Quanto sono cambiati formati e contenuti delle serie TV dopo quelle che potrebbero definirsi ibridizzazioni tra network, cable TV e OTT?

Più che di ibridazione fra sistemi televisivi, che rimangono ancora piuttosto separati, parlerei di ibridazioni fra specificità formali delle produzioni.

In questo senso, ci sono diversi trend che caratterizzano lo scenario contemporaneo. Uno è il ritorno delle serie antologiche, soprattutto stagionali, la risposta strategica perfetta all’abbondanza dei contenuti e alla fruizione personalizzata. Delle audience sommerse da centinaia di serie TV l’anno potrebbero infatti trovare conveniente scegliere una narrazione che si esaurisce nel corso di due o tre mesi e che non richiede necessariamente la visione delle stagioni precedenti per essere compresa. Queste serie, inoltre, presentano formati particolarmente adatti al binge-watching[7], grazie al loro funzionamento come un lungo film e, per questo, i costi iniziali sono anche ammortizzati in fretta attraverso diversi accordi con gli OTT.

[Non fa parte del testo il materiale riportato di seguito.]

Steroid metabolism in Salmonella enterica subsp enterica serovar Agona str 02 O 05
Subsystem of AGORA2 Salmonella enterica subsp enterica serovar Agona str 02 O 05, a genome-scale metabolic model of Salmonella enterica subsp enterica serovar Agona str 02 O 05, version 2.01. It holds 4 reactions and 6 genes.

1. 3alpha,7alpha,24-trihydroxy-5beta-cholestanoyl-CoA oxidoreductase (NAD) (CE5166OR)
   25(S)-trihydroxycoprostanoyl-CoA + NAD+ <=> 3a,7a-Dihydroxy-5b-24-oxocholestanoyl-CoA + H+ + NADH  (cytosol)
   Genes: SA02_RS18515 or SA02_RS13465

2. cholesterol ester acylhydrolase (CHEAH)
   H2O + cholesterol ester <=> R total 2 position + cholesterol + H+  (cytosol)
   Genes: WP_000210991.1

3. 11-Deoxycorticosterone ketol-isomerase (DOCTNKI)
   11-deoxycorticosterone <=> 20-Hydroxy-3-oxopregn-4-en-21-al  (cytosol)
   Genes: SA02_RS24295 or WP_000724126.1

4. Steryl-Sulfatase (STS1), EC 3.1.6.2
   3beta-hydroxyandrost-5-en-17-one 3-sulfate(1-) + H2O => 3beta-hydroxyandrost-5-en-17-one + H+ + sulfate  (cytosol)
   Genes: SA02_RS15090

Genes: SA02_RS18515, SA02_RS13465, WP_000210991.1, SA02_RS24295, WP_000724126.1, SA02_RS15090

In questo scenario, si conferma inoltre l’importanza dei brand, basti pensare ai franchise televisivi (NCIS, Law & Order, CSI, etc.) o mediali (il Marvel Cinematic Universe o il DC Extended Universe). Un’altra declinazione delle strategie di branding implica il rilancio di titoli già noti, che oggi si traduce in revival e reboot,[8] stimolati ancora una volta dai modelli di business OTT.  La disponibilità costante di contenuti e la conseguente possibilità di recupero offerte dalle piattaforme online hanno infatti aperto uno scenario in cui le library assumono anche la funzione di archivi. La possibilità di rivedere o recuperare serie già concluse con tempi personalizzati ha permesso a questi programmi di assumere nuovo valore per gli utenti, la produzione e la piattaforma di streaming che le ripropone. Questo sta avvenendo sempre più frequentemente attraverso i revival, cioè il riavvio della produzione di serie cancellate dai palinsesti. Nel complesso, queste operazioni ruotano intorno allo sfruttamento dei brand degli show, che assumono maggiore valore ora che allora grazie a un effetto-nostalgia e all’acquisizione dello status di “classico”. Si pensi a The X-Files e 24, tornati su FOX grazie ad accordi con Netflix. Tornando alla contrazione dei formati, importante è anche il loro confezionamento promozionale come limited series event di pochi episodi, che presenta il prodotto come evento unico e apparentemente irripetibile, da non perdere, con dei costi di entrata per i telespettatori relativamente bassi vista la durata della narrazione. Il formato delle miniserie o delle limited series event sembra infatti il più funzionale ai revival: i casi citati sopra, per esempio, testano la fattibilità del progetto sul lungo termine (quindi la possibilità di un reboot della serie) attraverso un impegno sul breve termine (appunto, le mini serie evento).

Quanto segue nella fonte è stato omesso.